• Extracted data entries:
BAZ1A
Homo sapiens, Harmonizome dataset CM4AI KOLF21J CRISPRi Gene Perturbation Atlas

bromodomain adjacent to zinc finger domain, 1A. The BAZ1A gene encodes the accessory subunit of the ATP-dependent chromatin assembly factor (ACF), a member of the ISWI ('imitation switch') family of chromatin remodeling complexes (summarized by Racki et al., 2009 [PubMed 20033039]).[supplied by OMIM, Apr 2010] (NCBI Entrez Gene Database, 11177)

Set type: gene perturbation
Association: gene-gene perturbation associations by differential expression of gene A following perturbation of gene B
Measurement: gene expression by RNA-seq

Increased expression (270):
HRH1, GDNF, SCNN1G, SLC30A4, TNFSF18, DIRAS2, GPR20, RFPL2, BIRC3, TRPV5, SHE, WNT8B, SLC22A13, PAX7, SLC6A18, CD6, TNFRSF13B, SDR9C7, IGFL2, PRICKLE4, PCDHB6, OR2B6, DUSP10, TMEM171, KCNJ2,
MISP, LRRC61, PCDHGA12, ICAM2, NLRP8, IL17B, MYOZ2, OR51I2, KRT40, ANGPTL3, KCTD4, ANXA8, SDSL, ERAP2, TLDC2, RFX6, HBZ, OXT, IL2RA, GRIN2C, AIPL1, LVRN, RTP3, STEAP4, SLC10A5,
OR6J1, IFNE, NTRK2, SPATA31G1, ELOA2, DIPK1C, VXN, CBLIF, TOMT, SMIM38, TMEM275, ANGPTL8, IRAG2, GBP6, AVPR1A, ITPRID1, CHCT1, SPMAP2L, CIMIP2B, DAAM2-AS1, PNMA8C, CFAP97D2, C20orf204, SMIM31, SERTM2,
POU2AF2, CFAP107, GARIN5B, CAPN9, GPR33, DNASE2B, SCRT2, CATSPER1, VSX2, NXPE1, TRIM63, MAGEB3, SLC60A1, PCDHA2, CD300LG, LIPJ, AWAT2, KLRF1, RHCG, SRGN, FMO3, FMO2, ASB5, XKR3, SELL,
PXDC1, ASIC3, CNTFR, CELA2A, PRKAG3, CT55, NIPAL4, CBX8, PSKH2, TRIM50, TRIM55, PCDHGA2, ALOXE3, PRR23A, BCO1, KLK15, UNCX, GOLGA6A, WFDC6, CSTA, CST1, FATE1, KLHL1, CRYBB2, CTAGE4,
NANOGNB, SMIM23, OR10R2, PCP2, ENTPD3, LRRC15, HK3, KCNA2, OTP, CASQ2, PPP1R27, LRRN4, SMPD3, TEX29, FCER1G, GOLGA8H, GOLGA8S, CHST5, POU4F1, C1orf105, ZC3H11D, C8G, ITGB7, RBM24, DLX3,
PRSS38, CTSW, LYPD5, DCN, LGALS14, NKX6-2, CERKL, PTH2, OR14A16, SUN3, PCDHGB2, CD80, RUFY4, SLFN12L, MT1A, MAPK11, NTSR2, MORC1, OR7G2, ACSM4, PLA2G4E, MT1M, ACSM1, MAEL, CCL25,
A3GALT2, TMPRSS15, NGFR, GARIN1A, UQCRB, MOB4, TPM3, SELENOM, THOP1, ITGA5, MEIS2, TLR5, RASAL1, TAB3, ZBTB40, ZDHHC9, NOVA2, ADORA1, DPCD, TMEM14A, HNRNPK, RGS12, APTX, H4C12, GABRB2,
SPINK1, HTR4, TACSTD2, MANSC4, TRPT1, CUL9, UBAP1L, CPSF6, NET1, SERPINB8, CDK5RAP3, LTBP4, ZBTB9, PHF5A, CCDC172, ZMYM5, PEX2, CHP2, KPNA7, ZNF16, ZNF813, MZT2B, POLR3H, IKZF1, SRPX,
COPS3, HSPA12A, CCNDBP1, TULP3, CYFIP1, TSTD1, SOX4, SYDE2, ZNF713, PUM1, BRINP2, APOA1, ADGRL4, PPP3R1, MEGF10, SMG9, SRSF1, DENR, ZNF341, PLXDC1, NOP58, ZNF784, RAB2B, MTMR1, NT5C3A,
MDM2, ZNF34, BRME1, CLEC2D, DPM2, MAP4K1, OMA1, EGFLAM, EXOSC6, RAB37, KLHDC4, NAT10, ZCCHC2, TGFBR2, DCTN6, SLC25A3, BAG1, MRPL23, NDUFA2, RRP15

Decreased expression (129):
- GPR162 (G protein-coupled receptor 162)
- CTSK (cathepsin K)
- KYAT1 (kynurenine aminotransferase 1)
- IL11 (interleukin 11)
- LRRC4 (leucine rich repeat containing 4)
- SUSD5 (sushi domain containing 5)
- ALOX15B (arachidonate 15-lipoxygenase type B)
- PCDHA1 (protocadherin alpha 1)
- ADAMTSL2 (ADAMTS like 2)
- CELA1 (chymotrypsin like elastase 1)
- HES4 (hes family bHLH transcription factor 4)
- ASCL5 (achaete-scute family bHLH transcription factor 5)
- FITM1 (fat storage inducing transmembrane protein 1)
- CLCNKA (chloride voltage-gated channel Ka)
- APOBEC3H (apolipoprotein B mRNA editing enzyme catalytic subunit 3H)
- NWD1 (NACHT and WD repeat domain containing 1)
- FOXN4 (forkhead box N4)
- NOD2 (nucleotide binding oligomerization domain containing 2)
- C11orf87 (chromosome 11 open reading frame 87)
- CCER2 (coiled-coil glutamate rich protein 2)
- CFAP45 (cilia and flagella associated protein 45)
- LEP (leptin)
- NKPD1 (NTPase KAP family P-loop domain containing 1)
- KRTAP5-11 (keratin associated protein 5-11)
- TNFRSF6B (TNF receptor superfamily member 6b)
- MYADML2 (myeloid associated differentiation marker like 2)
- KCNJ10 (potassium inwardly rectifying channel subfamily J member 10)
- PTGER2 (prostaglandin E receptor 2)
- PIK3C2G (phosphatidylinositol-4-phosphate 3-kinase catalytic subunit type 2 gamma)
- CDH22 (cadherin 22)
- GPR75 (G protein-coupled receptor 75)
- NKX3-1 (NK3 homeobox 1)
- ADAM12 (ADAM metallopeptidase domain 12)
- LOC124906010 (uncharacterized LOC124906010)
- SCNN1D (sodium channel epithelial 1 subunit delta)
- ACTL10 (actin like 10)
- PKDREJ (polycystin family receptor for egg jelly)
- NIPSNAP3B (nipsnap homolog 3B)
- MAGED4 (MAGE family member D4)
- PLET1 (placenta expressed transcript 1)
- CALHM2 (calcium homeostasis modulator family member 2)
- SFTPB (surfactant protein B)
- DECR1 (2,4-dienoyl-CoA reductase 1)
- STAC2 (SH3 and cysteine rich domain 2)
- APBA1 (amyloid beta precursor protein binding family A member 1)
- NRXN3 (neurexin 3)
- CIB1 (calcium and integrin binding 1)
- TP53TG5 (TP53 target 5)
- FAM43A (family with sequence similarity 43 member A)
- PEX10 (peroxisomal biogenesis factor 10)
- COP1 (COP1 E3 ubiquitin ligase)
- CCR10 (C-C motif chemokine receptor 10)
- NAPEPLD (N-acyl phosphatidylethanolamine phospholipase D)
- KDM2A (lysine demethylase 2A)
- B3GALNT2 (beta-1,3-N-acetylgalactosaminyltransferase 2)
- LIG4 (DNA ligase 4)
- SPIN4 (spindlin family member 4)
- EXOSC8 (exosome component 8)
- DAAM2 (dishevelled associated activator of morphogenesis 2)
- BCL2L13 (BCL2 like 13)
- C9orf85 (chromosome 9 open reading frame 85)
- LENG9 (leukocyte receptor cluster member 9)
- PROK2 (prokineticin 2)
- ST8SIA6 (ST8 alpha-N-acetyl-neuraminide alpha-2,8-sialyltransferase 6)
- KYAT3 (kynurenine aminotransferase 3)
- H2BC11 (H2B clustered histone 11)
- FAM168A (family with sequence similarity 168 member A)
- IL4I1 (interleukin 4 induced 1)
- AP2A2 (adaptor related protein complex 2 subunit alpha 2)
- ZSCAN22 (zinc finger and SCAN domain containing 22)
- ATP5F1C (ATP synthase F1 subunit gamma)
- PCCA (propionyl-CoA carboxylase subunit alpha)
- ALS2 (alsin Rho guanine nucleotide exchange factor ALS2)
- PPP2R3B (protein phosphatase 2 regulatory subunit B''beta)
- YLPM1 (YLP motif containing 1)
- STIMATE (STIM activating enhancer)
- CTPS1 (CTP synthase 1)
- MAFA (MAF bZIP transcription factor A)
- PLTP (phospholipid transfer protein)
- TMEM229B (transmembrane protein 229B)
- GPR146 (G protein-coupled receptor 146)
- NOXA1 (NADPH oxidase activator 1)
- KCNIP2 (potassium voltage-gated channel interacting protein 2)
- ZNF597 (zinc finger protein 597)
- PP2D1 (protein phosphatase 2C like domain containing 1)
- PWWP3B (PWWP domain containing 3B)
- HCN4 (hyperpolarization activated cyclic nucleotide gated potassium channel 4)
- MAML2 (mastermind like transcriptional coactivator 2)
- TET1 (tet methylcytosine dioxygenase 1)
- CTNNA1 (catenin alpha 1)
- PHACTR2 (phosphatase and actin regulator 2)
- GNG2 (G protein subunit gamma 2)
- ACTA1 (actin alpha 1, skeletal muscle)
- IQCJ (IQ motif containing J)
- B4GALNT4 (beta-1,4-N-acetyl-galactosaminyltransferase 4)
- RPS19BP1 (ribosomal protein S19 binding protein 1)
- BAZ1A (bromodomain adjacent to zinc finger domain 1A)
- NCOA2 (nuclear receptor coactivator 2)
- RASAL2 (RAS protein activator like 2)
- MAGED1 (MAGE family member D1)
- DOCK4 (dedicator of cytokinesis 4)
- ATP5PO (ATP synthase peripheral stalk subunit OSCP)
- PNISR (PNN interacting serine and arginine rich protein)
- GRB14 (growth factor receptor bound protein 14)
- CBLB (Cbl proto-oncogene B)
- C7orf25 (chromosome 7 open reading frame 25)
- ALDOC (aldolase, fructose-bisphosphate C)
- CUL5 (cullin 5)
- ZNF761 (zinc finger protein 761)
- ZMYM3 (zinc finger MYM-type containing 3)
- MED16 (mediator complex subunit 16)
- PELI2 (pellino E3 ubiquitin protein ligase family member 2)
- NDUFB5 (NADH:ubiquinone oxidoreductase subunit B5)
- STEAP1 (STEAP family member 1)
- ARFIP1 (ARF interacting protein 1)
- STOX2 (storkhead box 2)
- GYPC (glycophorin C (Gerbich blood group))
- WDCP (WD repeat and coiled coil containing)
- PIP4K2A (phosphatidylinositol-5-phosphate 4-kinase type 2 alpha)
- CPSF3 (cleavage and polyadenylation specific factor 3)
- ZRANB3 (zinc finger RANBP2-type containing 3)
- TBXAS1 (thromboxane A synthase 1)
- ARHGEF6 (Rac/Cdc42 guanine nucleotide exchange factor 6)
- CENPS (centromere protein S)
- RLIG1 (RNA 5'-phosphate and 3'-OH ligase 1)
- BOC (BOC cell adhesion associated, oncogene regulated)
- LRCH4 (leucine rich repeats and calponin homology domain containing 4)
- STMN2 (stathmin 2)
- RCN2 (reticulocalbin 2)
Gene list: Trophoblast Hts Tead4 Knock GSE144809 1
Species: Homo sapiens
Database: Enrichr library RNAseq Automatic GEO Signatures Human
Study: GSE144809
Set type: genes differentially expressed between conditions of a GEO RNA-seq study

Up-regulated or higher (250):
COL1A1, LYPD5, GFPT2, PCP4L1, TEAD3, PLIN2, GCNT1, TP53I11, MFSD6, MYLIP, LAMP1, RAB24, HSD17B1P1, SLC13A4, DENND2D, RALGDS, ERN1, PLEKHG6, MED13, MMP19, MUC15, CMAHP, BCAM, EPN2, ATP6V1B1,
PHC1, GPR78, PDLIM2, WHAMMP2, PCOLCE, CCKBR, SIRPA, KRT23, ATP2B4, SLC52A1, PLCD1, ACHE, CLSTN3, LGALS16, ENTREP3, ADM2, TMPRSS2, BDKRB2, CYP19A1, NID1, GABRE, CRYL1, HSPA1A, AMPD3, ABHD17C,
ERVV-2, PHKG2, CPZ, KAZN, NBPF10, SAMD14, HSD17B14, SIAH2, FN3K, OPTN, ANGPT4, JUNB, TRIM14, SIAH1, TBC1D17, SIPA1L2, ACSS1, CKMT1B, DHRSX, TBX3, CHSY1, CERCAM, PLEKHM1P1, IER5, FABP7,
CSRNP2, HSPG2, CCNL2, MIMS2, NBPF19, RPS6KA5, CELSR3, SLC27A6, PLD3, FREM2, PXDC1, NOS2, KDM6B, HES1, FBLIM1, CCR7, PREX1, NABP1, NECTIN4, ACSF2, ARL4C, CTSB, SIRT2, CALHM2, GGT7,
SYK, GADD45B, MUC3A, CLCN6, CYBA, CSMD1, APOE, NR4A3, CACFD1, MAP3K8, NIPA1, LMNTD2, TACC2, LIPG, MAN2B1, PIK3C2B, RAP2C, C12orf57, LMBR1L, VIPR1, CYFIP2, LEP, SMARCA1, PBXIP1, ZFAT,
SNX27, NETO2, PXDN, LGMN, TRAK1, TYRO3, ESRRG, RNF103, FYN, SEMA4G, PCDHGC3, EEIG1, CPAMD8, ALAS1, TMEM132A, DDIT4, ENGASE, NPNT, CAV1, PGF, MAST4, KDM7A, BAG1, FKBP14, SGSM2,
PRICKLE4, PROM2, FSD1, CCND2, CFAP57, PSME1, SYT7, CEBPB, DPPA4, METRNL, GADD45G, ATP6V1C2, LRP1, TMT1A, CYRIA, RGL2, STX16, HAPLN1, LRP4, ABCA12, CCNL1, MAP3K4, ATP2A3, BTN3A2, STAT2,
ATP6AP1, ACP5, SEMA6D, TM7SF2, TSC22D1, LTK, GNE, TRIB1, FBRS, MTUS1, GRN, FGD6, ATF3, GABBR1, CYTH2, MARCHF9, ZBTB40, WSB1, NRP1, GNAS, MAPKBP1, LZTS2, MAN2A1, EPHB4, CRYBG1,
PHLDA2, KCNC3, TXNIP, ABTB2, CKAP4, IGSF8, SLC22A17, DEPP1, SIDT2, MED12L, IFI6, PI4KAP1, BHLHE41, MOV10, LATS2, CHAC1, GAA, PLAU, SACK1G, NEU1, LRRC3, NCOA3, SORBS2, IER5L, MST1,
SLC27A2, TLR7, C20orf96, NBPF14, FMNL2, CNST, IRF2BP2, C22orf23, NR4A1, CAPS, ACKR3, NENF, DLG5, CKB, ADAP2, CRAT, OS9, ADM, ABCA7, HSPA1B, SASH1, HLA-C, PLCXD1, TBC1D20, RP11-124L9.6

Down-regulated or lower (250):
ACOT7, ACTB, ACTC1, ADRA2A, AGPAT2, AK4, AKAP12, ANKRD33B, ANLN, ANP32B, ANXA2, ANXA8, AQP3, ARHGAP11A, ARHGAP35, ARHGEF39, ARMC6, ASNS, ASPM, ATAD3A, ATF5, AURKA, AURKB, AXIN1, BANF1,
BIRC5, BOP1, BUB1, BUB1B, C6orf132, CALM2, CARD10, CAVIN1, CBX5, CCDC86, CCNA2, CCNB1, CCNB2, CCNF, CCT2, CCT5, CDC20, CDC25A, CDC25B, CDC42BPA, CDCA2, CDCA3, CDK1, CDKN3, CENPA,
CENPB, CENPE, CENPF, CENPU, CENPW, CHML, CIP2A, CISD3, CIT, CKAP2, CKAP2L, CLUH, CPNE7, CS, CSE1L, CTNNAL1, CTPS1, DCTD, DDX21, DEK, DENR, DEPDC1, DLC1, DLD, DLGAP5,
DSG3, DTL, EBNA1BP2, ECT2, EIF2AK4, ELOVL6, EMILIN2, ERCC6L, ERGIC1, ESPL1, EXOSC2, FABP5P7, FADD, FANCD2, FARSB, FUBP1, GALM, GALNT6, GAS2L1, GCLM, GEMIN4, GINS1, GLUD1, GMPS, GNG10,
GTF2A2, H2AX, HAND1, HIP1, HJURP, HMGB1, HMGB2, HMGN2, HMMR, HNRNPA3, HNRNPH3, IARS1, INCENP, IPO4, KIF11, KIF14, KIF20A, KIF23, KIF2C, KIF4A, KIFC1, KNL1, KPNA2, KPNB1, LASP1,
LBH, LBR, LOXL2, LYRM1, MAD2L1, MAZ, MCM4, MCM6, MDC1, MKI67, MPHOSPH9, MRPS2, MRTO4, MSH6, MTHFD1, MTHFD2, MTMR2, MYBBP1A, MYBL2, MYH10, NCAPD2, NCAPG, NCAPG2, NCAPH, NDC80,
NEK2, NOL6, NQO1, NUCKS1, NUCLEOLIN, NUDT15, NUP37, NUSAP1, OLFML3, PA2G4, PABPC4, PALLD, PCNA, PEF1, PES1, PFAS, PLAC8, PLK1, PLS3, POLA1, POLA2, POLR1G, PRC1, PRPS1, PRR11,
PSAT1, PTGR1, PTTG1, RAB8A, RACGAP1, RAN, RANBP1, RCC2, RNF128, RP11-673C5.1, RPL22L1, RPL7L1, RRM1, RRP1B, SACK1A, SACK1D, SEH1L, SFPQ, SHCBP1, SHROOM2, SKA1, SKA3, SLBP, SLC1A5, SLC7A11,
SMC2, SMC4, SNX5, SOX15, SPECC1L-ADORA2A, SPTBN1, SPTLC2, SRSF2, STC2, STON2, SUMO3, SYNCRIP, SYT16, TACC3, TAGLN2, TBL1X, TCF19, TCOF1, TEAD4, THRB, TIAM1, TIMM10, TK1, TLN2, TMOD3,
TMPO, TOP2A, TPK1, TPM1, TPX2, TRIP13, TTK, TUBA1B, TUBA1C, TUBB, TUBB2B, TXN, TYMS, UBE2C, UBE2E1, UBE2S, UHRF1, UTP4, WARS1, WNT9A, YARS1, YDJC, ZNF395, ZWILCH, ZWINT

• Your goal:
Out of the data above, transcribe exactly and only the lines starting with the line that has "- PROK2 (prokineticin 2)" and going on through the line that has "- STIMATE (STIM activating enhancer)", both included.

• Solved problem:
- PROK2 (prokineticin 2)
- ST8SIA6 (ST8 alpha-N-acetyl-neuraminide alpha-2,8-sialyltransferase 6)
- KYAT3 (kynurenine aminotransferase 3)
- H2BC11 (H2B clustered histone 11)
- FAM168A (family with sequence similarity 168 member A)
- IL4I1 (interleukin 4 induced 1)
- AP2A2 (adaptor related protein complex 2 subunit alpha 2)
- ZSCAN22 (zinc finger and SCAN domain containing 22)
- ATP5F1C (ATP synthase F1 subunit gamma)
- PCCA (propionyl-CoA carboxylase subunit alpha)
- ALS2 (alsin Rho guanine nucleotide exchange factor ALS2)
- PPP2R3B (protein phosphatase 2 regulatory subunit B''beta)
- YLPM1 (YLP motif containing 1)
- STIMATE (STIM activating enhancer)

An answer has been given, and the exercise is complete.